Well, this blog post is only a few weeks late. Fortunately my excitement hasn’t waned: I’m psyched to write about a project I’ve effectively been working on since May of this year.

I’m working with John, Kaleigh, and David on a new testing framework for deep reinforcement learning. We presented a version of the work at NeurIPS this year, and are submitting it to a software engineering conference soon. It’s called ~~ Toybox ~~, it’s written in Rust, and there’s more cool information about it on my Projects page.

Context: My below the fold backstory

Alternative header: Yes, yes, the past two years have been a crapshoot for everyone, I’m not special.

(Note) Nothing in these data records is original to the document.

MTRES1 (Homo sapiens): relations recorded in Comparative Toxicogenomics Database
This database curates links between chemicals and genes. Its gene-to-gene pairs are inferred by rule, often only because both genes are linked to the same chemical, so the cited papers may not show a direct effect.

MTRES1 has its expression controlled by NOG [PMID 27188386].
MTRES1 is affected by (-)-epigallocatechin 3-gallate [PMID 22079256]; (R)-pantothenic acid [PMID 19397697]; Lactic Acid [PMID 30851411]; N(alpha)-methyl-L-tryptophan [PMID 31054353]; aflatoxin B1 [PMID 27153756]; aflatoxin M1 [PMID 30928695]; aristolochic acid A [PMID 33212167]; cisplatin [PMID 27392435]; copper(II) sulfate [PMID 19549813]; cyclosporin A [PMID 20106945]; dorsomorphin [PMID 27188386]; doxorubicin [PMID 29803840]; iron dichloride [PMID 35984750]; methylmercury chloride [PMID 28001369]; potassium chromate [PMID 22079256]; sunitinib [PMID 31533062]; trichostatin A [PMID 24935251, 28542535]; valproic acid [PMID 23179753, 24935251, 25979313, 26272509, 27188386, 28001369 and 1 more].
A drug

Properties:
- Formula: (C9H6NO)3. In
- Exact mass: 543.0399
- Mol weight: 547.2681

Efficacy:
- Diagnostic aid, Radioactive agent

Name of this drug: Indium In 111 oxyquinoline (USP)
KEGG drug D04526
Also called: Indium (111In) oxyquinoline solution; Indium oxine In 111 (TN)

Comment:
- Product: D04526<US>

Cross-references:
- CAS: 65389-08-4
- PubChem: 47206373
- LigandBox: D04526
- Lycopene inhibits the reaction [[Atrazine results in decreased calcium ion homeostasis] which results in increased abundance of Calcium], in Liver (PMID 26476475)
- Lycopene inhibits the reaction [[Atrazine results in decreased calcium ion homeostasis] which results in increased abundance of Calcium], in Heart (PMID 27112537)
- Lycopene inhibits the reaction [Diethylhexyl Phthalate results in decreased cell redox homeostasis], in Kidney (PMID 36610486)
- Lycopene inhibits the reaction [Sodium Fluoride results in increased cellular lipid catabolic process], in Ameloblasts, Cell Line, Tumor (PMID 27871895)
- Lycopene inhibits the reaction [[Atrazine affects chloride ion homeostasis] which results in increased abundance of Chlorides], in Kidney (PMID 33960999)
- Lycopene inhibits the reaction [mono-(2-ethylhexyl)phthalate affects cytoskeleton organization], in Leydig Cells, Cell Line, Transformed (PMID 36087924)
- Lycopene inhibits the reaction [[mono-(2-ethylhexyl)phthalate affects cytoskeleton organization] which results in decreased filamentous actin], in Spermatocytes, Cell Line, Transformed (PMID 36087924)
- Lycopene inhibits the reaction [[mono-(2-ethylhexyl)phthalate affects cytoskeleton organization] which results in decreased filamentous actin], in Sertoli Cells, Cell Line, Transformed (PMID 36087924)
- Lycopene inhibits the reaction [[Atrazine results in increased detection of oxidative stress] which results in increased abundance of Malondialdehyde], in Cerebrum (PMID 36216167)
- Lycopene inhibits the reaction [[Diethylhexyl Phthalate results in increased detection of oxidative stress] which results in increased abundance of Malondialdehyde], in Spleen (PMID 35917956)
- Lycopene inhibits the reaction [[Diethylhexyl Phthalate results in increased detection of oxidative stress] which results in increased abundance of Reactive Oxygen Species], in Spleen (PMID 35917956)
- Lycopene inhibits the reaction [Diethylhexyl Phthalate results in decreased establishment of Sertoli cell barrier], in Testis, Blood-Testis Barrier (PMID 36087924)
- Lycopene inhibits the reaction [mono-(2-ethylhexyl)phthalate results in decreased establishment of Sertoli cell barrier], in Blood-Testis Barrier, Sertoli Cells, Cells, Cultured (PMID 36087924)
- Lycopene inhibits the reaction [Diethylhexyl Phthalate affects feeding behavior] (PMID 36087924)
- Lycopene inhibits the reaction [Galactose results in decreased glutathione biosynthetic process], in Serum (PMID 28974442)
- Lycopene inhibits the reaction [Galactose results in decreased glutathione biosynthetic process], in Hippocampus (PMID 28974442)
- Lycopene inhibits the reaction [Zearalenone affects glutathione biosynthetic process], in Testis (PMID 25682699)
- Lycopene affects glutathione metabolic process, in Kidney (PMID 30360616)
- [Lycopene affects glutathione metabolic process] which results in increased abundance of Glutathione, in Kidney (PMID 30360616)
- Lycopene inhibits the reaction [[Atrazine affects glutathione metabolic process] which results in decreased abundance of Glutathione], in Cerebrum (PMID 36216167)
- Lycopene promotes the reaction [[Atropine affects glutathione metabolic process] which results in increased abundance of Glutathione], in Kidney (PMID 30360616)
- Lycopene inhibits the reaction [Atrazine results in decreased glutathione peroxidase activity], in Kidney (PMID 30360616)
- Lycopene inhibits the reaction [Atrazine results in decreased glutathione peroxidase activity], in Cerebrum (PMID 36216167)
- Lycopene inhibits the reaction [Galactose results in decreased glutathione peroxidase activity], in Serum (PMID 28974442)
- Lycopene inhibits the reaction [Sodium Fluoride results in decreased glutathione peroxidase activity], in Ameloblasts, Cell Line, Tumor (PMID 27871895)
Organism: Mus musculus

Ligands in cell-cell communication lists:
Ifnl2 (Interferon lambda-2): listed by CellChatDB v2; IFN-lII signalling; secreted signaling; PMID 28293236
Ifnl3 (Interferon lambda-3): listed by CellChatDB v2; IFN-lII signalling; secreted signaling; PMID 28293236

Receptor: Ifnlr1+Il10rb
Source tissue in Homo sapiens: gastric cancer cell line (gastric carcinoma cell line Okajima) [Baldwin 1991]; lens (epithelium) [Rzymkiewicz 2000]; HEK-293 cell [Fillebeen 2005, Pitula 2004, Matasova 2008]; PC-3 cell [Juang 2004, Singh 2006]; prostate cancer cell [Juang 2004]; skeletal muscle (muscle exercise does not affect aconitase activity despite increased oxidative stress) [Zhang 2007]; DU-145 cell [Singh 2006]; LNCaP cell [Singh 2006]; prostate (malignant and nonmalignant tissues) [Singh 2006]; A-549 cell [Matasova 2008]; heart [Matasova 2008]; kidney [Matasova 2008]; liver [Matasova 2008]; isozymes cAH and mAH are present in all tissues, and are most active in the heart, kidney, and liver [Matasova 2008]; prostate gland (mitochondrial isozyme plays the key role in the bioenergetic theory of malignant transformation of the prostate) [Matasova 2008]; prostate gland cancer cell line [Matasova 2008]; umbilical vein endothelial cell [Matasova 2008]; fibroblast [Goncalves 2008]; skin [Goncalves 2008]; PBMC cell (purified human CD34+ progenitors derived from granulocyte-colony stimulating factor mobilized peripheral blood cells of normal donors) [Bullock 2010]; artery (coronary artery endothelial cells) [Talib 2014]; endothelium (coronary artery endothelial cells) [Talib 2014]
Post-translational modification in Homo sapiens: phosphoprotein (S711 is a phosphorylation site) [Fillebeen 2005]; phosphoprotein (S711 of IRP1 is phosphorylated by proteinkinase C in vitro and in vivo in human HEK cells. Aconitase activity of the S711 phosphomimetic mutants is preferentially inhibited in the citrate mode of aconitase function. The substitution of phosphomimetic amino acids for S711 fails to affect the RNA-binding affinity of IRP1) [Pitula 2004]; phosphoprotein (mechanism controlling IRP1 activity at the level of its stability can be phosphorylation of Ser138, Ser138, Ser711, and flanking sequences are highly conserved) [Matasova 2008]
Variants in Homo sapiens: S711E (45% of the capacity to catalyze conversion of cis-aconitase into isocitrate, completely fails to bind RNA and to generate isocitrate from citrate) [Fillebeen 2005]; S711A (citrate-to-isocitrate aconitase activity is about 70% of the wild-type activity, isocitrate-to-cis-aconitate activity is about 90% of wild-type activity) [Pitula 2004]; S711D (no citrate-to-isocitrate aconitase activity, isocitrate-to-cis-aconitate activity is identical to wild-type activity) [Pitula 2004]; S711E (citrate-to-isocitrate aconitase activity is about 10% of the wild-type activity, isocitrate-to-cis-aconitate activity is about 20% of wild-type activity) [Pitula 2004]; S711T (citrate-to-isocitrate aconitase activity is about 60% of the wild-type activity, isocitrate-to-cis-aconitate activity is about 60% of wild-type activity) [Pitula 2004]; naturally occuring IRP1 has no [Fe-S] cluster and is devoid of aconitase activity due to the absence of cysteine residues binding the [Fe-S] cluster in the active center [Matasova 2008]
- Sulfasalazine inhibits the reaction [Acetic Acid results in increased expression of IL1B protein] (PMID 30408459, 35595039)
- Sulfasalazine inhibits the reaction [Dextran Sulfate results in increased expression of IL1B protein] (PMID 36806191)
- Sulfasalazine inhibits the reaction [lipopolysaccharide, Escherichia coli O111 B4 results in increased expression of IL1B protein] (PMID 29731490)
- Sulfasalazine inhibits the reaction [Trinitrobenzenesulfonic Acid results in increased expression of IL1B mRNA] (PMID 15604057, 15793857, 15867298)
- Sulfasalazine inhibits the reaction [Trinitrobenzenesulfonic Acid results in increased expression of IL1B protein] (PMID 22119283, 25727887, 25729217)
- Sulfasalazine inhibits the reaction [Trinitrobenzenesulfonic Acid results in increased expression of IL1R1 mRNA] (PMID 17449585)
- Sulfasalazine inhibits the reaction [Trinitrobenzenesulfonic Acid results in increased expression of IL1RN mRNA] (PMID 15867298)
- Sulfasalazine inhibits the reaction [Trinitrobenzenesulfonic Acid results in decreased secretion of IL4 protein] (PMID 25729217)
- Sulfasalazine inhibits the reaction [Dextran Sulfate results in increased expression of IL6 protein] (PMID 36806191)
- Sulfasalazine inhibits the reaction [lipopolysaccharide, Escherichia coli O111 B4 results in increased expression of IL6 protein] (PMID 29731490)
- Sulfasalazine inhibits the reaction [Trinitrobenzenesulfonic Acid results in increased expression of IL6 mRNA] (PMID 21070844, 35290143)
- Sulfasalazine inhibits the reaction [Trinitrobenzenesulfonic Acid results in increased expression of IL6 protein] (PMID 31428839, 35290143)
- Sulfasalazine inhibits the reaction [Dextran Sulfate results in increased phosphorylation of MAPK1 protein] (PMID 36806191)
- Sulfasalazine inhibits the reaction [Dextran Sulfate results in increased phosphorylation of MAPK3 protein] (PMID 36806191)
- Sulfasalazine inhibits the reaction [Acetic Acid results in decreased expression of MIR223 mRNA] (PMID 35595039)
- Sulfasalazine promotes the reaction [Carbon Tetrachloride results in increased activity of MMP2 protein] (PMID 15633128)
- Sulfasalazine inhibits the reaction [Trinitrobenzenesulfonic Acid results in increased activity of and results in increased cleavage of MMP9 protein] (PMID 22119283)
- Sulfasalazine inhibits the reaction [Acetic Acid results in increased activity of MPO protein] (PMID 29187079)
- Sulfasalazine inhibits the reaction [Dextran Sulfate results in increased activity of MPO protein] (PMID 23665423)
- Sulfasalazine inhibits the reaction [Dinitrochlorobenzene results in decreased activity of MPO protein] (PMID 17373747)
- Sulfasalazine inhibits the reaction [Trinitrobenzenesulfonic Acid results in increased activity of MPO protein] (PMID 22119283)
- Sulfasalazine inhibits the reaction [Trinitrobenzenesulfonic Acid results in increased expression of MPO protein] (PMID 26165751, 31428839)
- Sulfasalazine inhibits the reaction [Trinitrobenzenesulfonic Acid results in increased expression of MUC17 mRNA] (PMID 17449585)
- Sulfasalazine inhibits the reaction [Trinitrobenzenesulfonic Acid results in increased expression of MUC2 mRNA] (PMID 17449585)
- Sulfasalazine inhibits the reaction [Trinitrobenzenesulfonic Acid results in increased expression of MUC4 mRNA] (PMID 17449585)
- Sulfasalazine inhibits the reaction [Trinitrobenzenesulfonic Acid results in increased expression of MYD88 protein] (PMID 35290143)
- Sulfasalazine inhibits the reaction [Trinitrobenzenesulfonic Acid results in decreased expression of NFE2L2 mRNA] (PMID 31428839)
- Sulfasalazine inhibits the reaction [Trinitrobenzenesulfonic Acid results in increased expression of NFKB1 protein] (PMID 26165751)
- Sulfasalazine inhibits the reaction [Dextran Sulfate results in increased phosphorylation of NFKBIA protein] (PMID 36806191)
- Sulfasalazine inhibits the reaction [Glucose results in increased phosphorylation of and results in increased degradation of NFKBIA protein] (PMID 22245600)
- Sulfasalazine inhibits the reaction [Trinitrobenzenesulfonic Acid results in increased degradation of NFKBIA protein] (PMID 15793857)
- Sulfasalazine inhibits the reaction [Acetic Acid results in increased expression of NLRP3 mRNA] (PMID 30408459)
- Sulfasalazine inhibits the reaction [Acetic Acid results in increased expression of NLRP3 protein] (PMID 35595039)
- Sulfasalazine affects the reaction [Trinitrobenzenesulfonic Acid results in increased expression of NOS2 protein] (PMID 17375077)
- Sulfasalazine inhibits the reaction [Gentamicins results in increased expression of NOS2 protein] (PMID 16925772)
- Sulfasalazine inhibits the reaction [Trinitrobenzenesulfonic Acid results in increased activity of NOS2 protein] (PMID 31428839)
- Sulfasalazine inhibits the reaction [Trinitrobenzenesulfonic Acid results in increased expression of NOS2 protein] (PMID 15867298)
- Sulfasalazine inhibits the reaction [Trinitrobenzenesulfonic Acid results in decreased expression of OCLN mRNA] (PMID 35290143)
Organism: Pseudomonas aeruginosa PAO1
Location: Cytoplasmic
General function: protein folding, protein peptidyl-prolyl isomerization
Specific function: peptidyl-prolyl cis-trans isomerase activity, cis-trans isomerase activity

Protein: peptidyl-prolyl cis-trans isomerase B PPIase B; Rotamase B (ppiB, PA1793); also called cypB
Reaction: cis-3-oxooctadec-9-enoyl-acp (MNXM10995) + CO2 (MNXM13) + ACP (MNXM740696) = cis-hexadec-7-enoyl-acp (MNXM6217) + Malonyl-acyl-carrierprotein- (MNXM731940)
Not balanced or not checked.
Compounds:
- cis-3-oxooctadec-9-enoyl-acp (MNXM10995; seedM:cpd16634)
- CO2 (MNXM13; chebi:16526), CO2, charge 0, SMILES O=C=O
- ACP (MNXM740696; seedM:cpd11493)
- cis-hexadec-7-enoyl-acp (MNXM6217; seedM:cpd16625)
- Malonyl-acyl-carrierprotein- (MNXM731940; seedM:cpd11492)

The same reaction in each source database:
- ModelSEED: Malonyl-acyl-carrierprotein- + cis-hexadec-7-enoyl-acp = CO2 + ACP + cis-3-oxooctadec-9-enoyl-acp

Names: 3oxoacyl-acp synthase (c18:1(c9)); C18:1(C9)-3OXOACP-SYNTHASE-RXN

Source identifiers: ModelSEED rxn12327
MetaNetX MNXR136904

2017 was a rough year for me. Hell, the past three years have all been rough in some capacity. However, in November 2016, it was like a switch flipped and all coins were suddenly weighted. At some point I may write more about specifics, but let’s just say that for a while starting that November, it felt like there was no choice I could make that wouldn’t lead to a dreadful outcome. I’m someone who values agency in my life and (apparently rather foolishly) believes that everyone is a rational actor. It didn’t help that the rest of the world also felt like things went upside-down.

As a consequence of some professional turmoil, my research progress slowed. Well…kind of. I certainly kept working at my usual pace, but my topic was a slog and the political situation around it was very stressful to deal with. I started running much more seriously and found it was pretty much the only way I could manage the near daily dose of what I now view as comically batshit shoes dropping.

I enjoyed TAing CS240 again in Spring 2017, and it was great relief to find fufillment from something other than my research topic. Given various resource constraints (time, money, compute, sanity), I didn’t have bandwidth to do much research that semester anyway. That summer, I did some project assistant work related to education and started picking up the pace, research-wise again. I then TAed the graduate Logic course in Fall of 2018 and had a bike accident during the 2018 Bike Fest in September. This was not great timing, given that running remained my prime source of stress relief. Nonetheless, I was able to submit a conference paper (it was rejected – this was the second time). During all of 2017, I worked quite a lot on my dissertation proposal and yes, Virginia, I do believe this was a painful waste of my time. Live and learn.

In Spring 2018, I co-taught 240. This is a required course for the undergraduate major. I have a lot to say about that experience, which I will save for another post, but the important part for this post is that prepping courses is super time consuming and teaching well is at least 70% social work. I think about 10% of my class was in some kind of crisis at any given time, which for a class of 180 students is the size of a full liberal arts college class. I have many thoughts regarding this, but for now – definitely no research happening!

Anyway, that brings me to May of this year…

Hello, XAI!

In Fall 2017, I began sitting in the Knowledge Discovery Lab, where a bunch of awesome people are working on explainable AI. As a lab, KDL specializes in causal inference, empirical methods, and relational learning. Folks in the lab have had a growing interest in collaboration possiblities with systems folks. One of their most recent projects has been to use systems data for evaluating causal inference metrics (see Amanda Gentzel’s work). They are also addressing some really interesting work in probabilistic programming languages – specifically pertaining to whether PPLscan express causal models that aren’t expressible as causal graphical models (see Sam Witty’s work).

As for where I fit into this, I’m bringing the systems brawn and knowledge of experimentation system minutae to the XAI project. We have a few more systems-y projects in the pipeline and I’m pretty pumped to write about about them soon!